Una striscia quotidiana di riflessione

di Paolo Fileni

Procida Capitale Cultura 2022, Ancona non ce l’ha fatta!

Il sindaco Valeria Mancinelli: “il nostro progetto, popolare, di crescita e di sviluppo, va avanti”


Ancona, 18 gennaio 2021 – Nella mattinata odierna la commissione del MiBACT presieduta da Stefano Baia Curioni ha proclamato la città di Procida (foto) Capitale italiana della Cultura per il 2022. All’annuncio dato dal ministro Dario Franceschini, sull’isola si è scatenato un tifo da stadio.

I complimenti della commissione, al termine della cerimonia d’assegnazione, sono andati tutti al sindaco Raimondo Ambrosino e al suo staff. La motivazione ha premiato la congiunzione tra il valore del progetto, la sostenibilità economica e le sue ricadute socio culturali. «Siamo strafelici – ha esultato fra le lacrime il sindaco Ambrosino – è un’opportunità storica per noi, per tutte le isole e per l’Italia meno in luce».

Delusione per la città di Ancona, anche se mascherata da ottimismo. La città dorica non ce l’ha fatta a convincere i membri della commissione con il suo progetto incentrato tra l’altro sulla cultura dell’Altro, sull’intenzione di far diventare ordinario lo straordinario, come aveva spiegato l’assessore Paolo Marasca in sede di audizione con il MiBACT.

«È stata appena proclamata la Capitale italiana della cultura 2022. La scelta è caduta su Procida. Mi complimento con il collega sindaco e la comunità dell’isola – il commento ufficiale del sindaco Valeria MancinelliSiamo fieri delle parole del presidente della commissione che ha valutato i progetti e ne ha sottolineato il valore, non solo nazionale ma anche europeo. Siamo anche felici di come è stata motivata la scelta della capitale perché la linea su cui si è mossa Procida e il messaggio che ha voluto lanciare hanno molte affinità con il nostro. Dunque siamo sulla strada giusta. Come ho più volte ribadito il nostro progetto, popolare, di crescita e di sviluppo, va avanti. E lo realizzeremo insieme».
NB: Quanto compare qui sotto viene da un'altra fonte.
Organism: Catharanthus roseus
Source: CroseusCyc enzyme list, placed on PMN pathways by enzyme name (computationally predicted pathway/genome database)

Reaction steps:
1. 2 glutathione + hydrogen peroxide => glutathione disulfide + 2 H2O (EC 1.11.1.9)
   enzyme: glutathione peroxidase, encoded by CRO_132119, CRO_132120, CRO_126332, CRO_114445, CRO_119002, CRO_139254, CRO_101842
   follows step 3
2. 2 glutathione + a hydroperoxy-fatty-acyl-[lipid] => glutathione disulfide + a hydroxy-fatty-acyl-[lipid] + H2O (EC 1.11.1.12)
   enzyme: glutathione peroxidase, encoded by CRO_132119, CRO_132120, CRO_126332, CRO_114445, CRO_119002, CRO_139254, CRO_101842
   follows step 3
3. glutathione disulfide + NADPH + H+ => 2 glutathione + NADP+ (EC 1.8.1.7)
   enzyme: glutathione reductase, encoded by CRO_128401, CRO_117009, CRO_111521, CRO_112399
   follows step 1

Genes (11): CRO_132119, CRO_132120, CRO_126332, CRO_114445, CRO_119002, CRO_139254, CRO_101842, CRO_128401, CRO_117009, CRO_111521, CRO_112399

Pathway name: glutathione-peroxide redox reactions

Identifier: PWY-4081
Pathway class: Reductant Biosynthesis
Evidence in the reference record: computational

Summary (from the reference record of this pathway):
General background: Within their life cycle plants are constantly confronted with the production of reactive oxygen species (ROS) generated in several metabolic processes such as photosynthesis and respiration. Plants have developed a sophisticated defense system including non-enzymatic and highly efficient enzymatic mechanisms to be protected from oxidative damage [PMID 11867229]. Thiols such as the main thiol and reductant in plants glutathione are involved in the detoxification of ROS and related stress factors maintaining the redox balance of the cell (see γ-glutamyl cycle). About the pathway: This pathway shows the reduction of various molecules such as peroxides, or protein-disulfides that are formed from two molecules of glutathione (GSH) and are condensed into the oxidized form of glutathione disulfide (GSSG). The Arabidopsis genome contains a small group of 8 genes encoding for glutathione peroxidases (GLX1-8) which have been shown to be expressed in various cell compartments [PMID 14617062] [PMID 17096689]. Amongst those GLX6 has been demonstrated to catalyze the reduction of hydroperoxides of phospholipids, hence acting as a phospholipid hydroperoxide glutathione peroxidase (PHGPX) (EC 1.11.1.12) in both mitochondria and cytosol [PMID 9511228] [PMID 14617062]. The exact molecular function of most of the remaining glutathione peroxidases remain to be experimentally verified, but it has been suggested that those isoenzymes may function to detoxify hydrogen peroxide using thioredoxin instead of glutathione [PMID 17096689]. The back reaction from GSSG to GSH is catalyzed by glutathione reductase. The gene encoding this enzyme has been identified and characterized in Arabidopsis thaliana. Genomic southern analysis indicates that GR exists as a single copy gene in Arabidopsis thaliana.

Dunque, nonostante i suoi 2400 anni di storia ed un progetto ampio e variegato, Ancona non ce l’ha fatta. Bocciata per il secondo anno consecutivo dopo il primo tentativo del 2020. A batterla è stata Procida, una cittadina di poco più di 10mila abitanti che si affaccia sul mare del Golfo di Napoli, resa famosa a livello internazionale da Massimo Troisi che qui ha girato molte scene del film Il Postino.

Ancona e Procida, due città bagnate dal mare. 100mila abitanti contro 10mila. Con tutta probabilità, le acque del Golfo di Ancona sono diverse da quelle del Golfo di Napoli. Nonostante la delusione per un’opportunità mancata di crescita importante sul piano socio-culturale e turistico, dal capoluogo delle Marche un in bocca al lupo sincero a Procida: sull’isoletta il 2022 sarà un anno fantastico!